Após reviver vilão grotesco da TV na pandemia, ator se reencontra com o belo

VINÍCIUS COIMBRA/DIVULGAÇÃO

Roberto Cordovani como Gustav von Aschenbach em cena de Morte e Veneza

O ator Roberto Cordovani como Gustav von Aschenbach na adaptação teatral de Morte em Veneza

DANIEL FARAD

vilela@noticiasdatv.com

Publicado em 13/8/2023 - 8h30

Uma das imagens mais marcantes de Roberto Cordovani em Novo Mundo (2017), que foi reprisada durante a pandemia de Covid-19, foi o desfecho de Sebastião Quirino. O vilão --um homem grotesco, rude, que enriqueceu a custo da escravidão-- terminou a novela coberto por fezes. Um personagem diametralmente oposto ao escritor alemão Gustav von Aschenbach --protagonista da adaptação teatral Morte em Veneza, de Thomas Mann (1875-1955).

O espetáculo é um reencontro não só do artista, mas também do público com a beleza. Uma categoria que, talvez, tenha ficado esquecida diante das imagens dantescas da crise sanitária que fechou inúmeros teatros, cinemas e espaços culturais.

"Todos temos muito de Aschenbach. Nos momentos de descobertas, na solidão de cada um de nós, que se faz necessária, no deslumbramento, principalmente das pequenas grandes coisas.

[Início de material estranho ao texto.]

A KEGG organism pathway
Organism: Actinacidiphila bryophytorum (Prokaryotes > Bacteria > Actinomycetota > Actinacidiphila)

Genes:
  NYE86_23545: DUF4981 domain-containing protein [K01190; EC 3.2.1.23]
  NYE86_34630: DUF4982 domain-containing protein [K01190; EC 3.2.1.23]
  NYE86_05505: beta-N-acetylhexosaminidase [K12373; EC 3.2.1.52]
  NYE86_22000: beta-N-acetylhexosaminidase [K12373; EC 3.2.1.52]
  NYE86_24715: beta-N-acetylhexosaminidase [K12373; EC 3.2.1.52]
  NYE86_15140: glycosyl hydrolase-related protein [K01191; EC 3.2.1.24]
  NYE86_25560: glycosyl hydrolase-related protein [K01191; EC 3.2.1.24]
  NYE86_25605: glycosyl hydrolase-related protein [K01191; EC 3.2.1.24]
  NYE86_16400: glycoside hydrolase family 2 protein [K01192; EC 3.2.1.25]
  NYE86_20590: beta-mannosidase [K01192; EC 3.2.1.25]
  NYE86_17885: alpha-L-fucosidase [K01206; EC 3.2.1.51]
  NYE86_21100: alpha-L-fucosidase [K01206; EC 3.2.1.51]
  NYE86_22770: alpha-L-fucosidase [K01206; EC 3.2.1.51]
  NYE86_13650: ricin-type beta-trefoil lectin domain protein [K01201; EC 3.2.1.45]

This pathway is Other glycan degradation - Actinacidiphila bryophytorum.
KEGG pathway abry00511
Class: Metabolism > Glycan biosynthesis and metabolism
IMP biosynthesis via salvage pathway in Nocardia nova

Class: Purine metabolism. Proteins placed by automatic annotation (unreviewed entries).

Sub-pathway: IMP from hypoxanthine
Step 1 of 1: hypoxanthine phosphoribosyltransferase (EC 2.4.2.8). Genes: hpt (C5F51_17315, A0A2T2ZEB2)
  IMP + diphosphate = hypoxanthine + 5-phospho-alpha-D-ribose 1-diphosphate [RHEA:17973]
  GMP + diphosphate = guanine + 5-phospho-alpha-D-ribose 1-diphosphate [RHEA:25424]
Organism: Leptospira wolbachii serovar Codice str. CDC. Proteins placed by automatic annotation (unreviewed entries).

Sub-pathway: IMP from hypoxanthine
Step 1 of 1: hypoxanthine phosphoribosyltransferase (EC 2.4.2.8). Genes: hpt (LEP1GSC195_3628, R9A1E9)
  IMP + diphosphate = hypoxanthine + 5-phospho-alpha-D-ribose 1-diphosphate [RHEA:17973]
  GMP + diphosphate = guanine + 5-phospho-alpha-D-ribose 1-diphosphate [RHEA:25424]

Pathway: IMP biosynthesis via salvage pathway (purine metabolism) in Leptospira wolbachii serovar Codice str. CDC.
IMP biosynthesis via salvage pathway in Blastocystis sp. ATCC 50177/Nand II

Class: Purine metabolism. Proteins placed by automatic annotation (unreviewed entries).

Sub-pathway: IMP from hypoxanthine
Step 1 of 1: hypoxanthine phosphoribosyltransferase (EC 2.4.2.8). Genes: AV274_1935 (A0A196SK94), AV274_1690 (A0A196SKY5)
  IMP + diphosphate = hypoxanthine + 5-phospho-alpha-D-ribose 1-diphosphate [RHEA:17973]
IMP biosynthesis via salvage pathway in Rhodovulum kholense

Class: Purine metabolism. Proteins placed by automatic annotation (unreviewed entries).

Sub-pathway: IMP from hypoxanthine
Step 1 of 1: hypoxanthine phosphoribosyltransferase (EC 2.4.2.8). Genes: C8N38_101140 (A0A8E2VMI4)
  GMP + diphosphate = guanine + 5-phospho-alpha-D-ribose 1-diphosphate [RHEA:25424]
  IMP + diphosphate = hypoxanthine + 5-phospho-alpha-D-ribose 1-diphosphate [RHEA:17973]
IMP biosynthesis via salvage pathway in Rhizobium album

Class: Purine metabolism. Proteins placed by automatic annotation (unreviewed entries).

Sub-pathway: IMP from hypoxanthine
Step 1 of 1: hypoxanthine phosphoribosyltransferase (EC 2.4.2.8). Genes: hpt (DEM27_16365, A0A2U2DNZ0)
  GMP + diphosphate = guanine + 5-phospho-alpha-D-ribose 1-diphosphate [RHEA:25424]
  IMP + diphosphate = hypoxanthine + 5-phospho-alpha-D-ribose 1-diphosphate [RHEA:17973]
IMP biosynthesis via salvage pathway in Spiroplasma helicoides

Class: Purine metabolism. Proteins placed by automatic annotation (unreviewed entries).

Sub-pathway: IMP from hypoxanthine
Step 1 of 1: hypoxanthine phosphoribosyltransferase (EC 2.4.2.8). Genes: hprT (SHELI_v1c05940, A0A1B3SKV1)
  IMP + diphosphate = hypoxanthine + 5-phospho-alpha-D-ribose 1-diphosphate [RHEA:17973]
  GMP + diphosphate = guanine + 5-phospho-alpha-D-ribose 1-diphosphate [RHEA:25424]
Organism: Gossypium schwendimanii. Proteins placed by automatic annotation (unreviewed entries).

Sub-pathway: IMP from AMP
Step 1 of 1: AMP deaminase (EC 3.5.4.6). Genes: Goshw_015789 (A0A7J9LGD1)
  AMP + H2O + H(+) = IMP + NH4(+) [RHEA:14777]

Not placed at a step:
Other members. Genes: Goshw_019277 (A0A7J9MP25)

Pathway: IMP biosynthesis via salvage pathway (purine metabolism) in Gossypium schwendimanii.
Organism: Rhizocola hellebori. Proteins placed by automatic annotation (unreviewed entries).

Sub-pathway: IMP from hypoxanthine
Step 1 of 1: hypoxanthine phosphoribosyltransferase (EC 2.4.2.8). Genes: Rhe02_27620 (A0A8J3Q6F7), hpt (Rhe02_64010, A0A8J3VIF2)
  GMP + diphosphate = guanine + 5-phospho-alpha-D-ribose 1-diphosphate [RHEA:25424]
  IMP + diphosphate = hypoxanthine + 5-phospho-alpha-D-ribose 1-diphosphate [RHEA:17973]

Pathway: IMP biosynthesis via salvage pathway (purine metabolism) in Rhizocola hellebori.
IMP biosynthesis via salvage pathway in Deinococcus proteolyticus MRP

Class: Purine metabolism. Proteins placed by automatic annotation (unreviewed entries).

Sub-pathway: IMP from hypoxanthine
Step 1 of 1: hypoxanthine phosphoribosyltransferase (EC 2.4.2.8). Genes: Deipr_1144 (F0RNH0)
  IMP + diphosphate = hypoxanthine + 5-phospho-alpha-D-ribose 1-diphosphate [RHEA:17973]
  GMP + diphosphate = guanine + 5-phospho-alpha-D-ribose 1-diphosphate [RHEA:25424]
IMP biosynthesis via salvage pathway in Blautia argi

Class: Purine metabolism. Proteins placed by automatic annotation (unreviewed entries).

Sub-pathway: IMP from hypoxanthine
Step 1 of 1: hypoxanthine phosphoribosyltransferase (EC 2.4.2.8). Genes: hpt (DQQ01_13610, A0A2Z4UDF7)
  GMP + diphosphate = guanine + 5-phospho-alpha-D-ribose 1-diphosphate [RHEA:25424]
  IMP + diphosphate = hypoxanthine + 5-phospho-alpha-D-ribose 1-diphosphate [RHEA:17973]
Organism: Pectobacterium atrosepticum SCRI1043. Proteins placed by automatic annotation (unreviewed entries).

Sub-pathway: IMP from hypoxanthine
Step 1 of 1: hypoxanthine phosphoribosyltransferase (EC 2.4.2.8). Genes: hpt (ECA3328, Q6D1W9)
  IMP + diphosphate = hypoxanthine + 5-phospho-alpha-D-ribose 1-diphosphate [RHEA:17973]
  GMP + diphosphate = guanine + 5-phospho-alpha-D-ribose 1-diphosphate [RHEA:25424]

Pathway: IMP biosynthesis via salvage pathway (purine metabolism) in Pectobacterium atrosepticum SCRI1043.
IMP biosynthesis via salvage pathway in Arthrobacter psychrolactophilus

Class: Purine metabolism. Proteins placed by automatic annotation (unreviewed entries).

Sub-pathway: IMP from hypoxanthine
Step 1 of 1: hypoxanthine phosphoribosyltransferase (EC 2.4.2.8). Genes: hpt (CVS30_00555, A0A2V5J9X3)
  GMP + diphosphate = guanine + 5-phospho-alpha-D-ribose 1-diphosphate [RHEA:25424]
  IMP + diphosphate = hypoxanthine + 5-phospho-alpha-D-ribose 1-diphosphate [RHEA:17973]
IMP biosynthesis via salvage pathway in Janibacter cremeus

Class: Purine metabolism. Proteins placed by automatic annotation (unreviewed entries).

Sub-pathway: IMP from hypoxanthine
Step 1 of 1: hypoxanthine phosphoribosyltransferase (EC 2.4.2.8). Genes: BJY20_002191 (A0A852VS72)
  IMP + diphosphate = hypoxanthine + 5-phospho-alpha-D-ribose 1-diphosphate [RHEA:17973]
  GMP + diphosphate = guanine + 5-phospho-alpha-D-ribose 1-diphosphate [RHEA:25424]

Paradoxal, não?", diz Cordovani, em entrevista exclusiva ao Notícias da TV.

"O que mais me aproximou do projeto foi a atualidade de Morte em Veneza em contraponto com as misérias do 'mundo virtual paralelo' que vivemos. O belo clássico sempre esteve, principalmente quando somos observadores, na fantasia do que queremos que o outro se transforme", acrescenta.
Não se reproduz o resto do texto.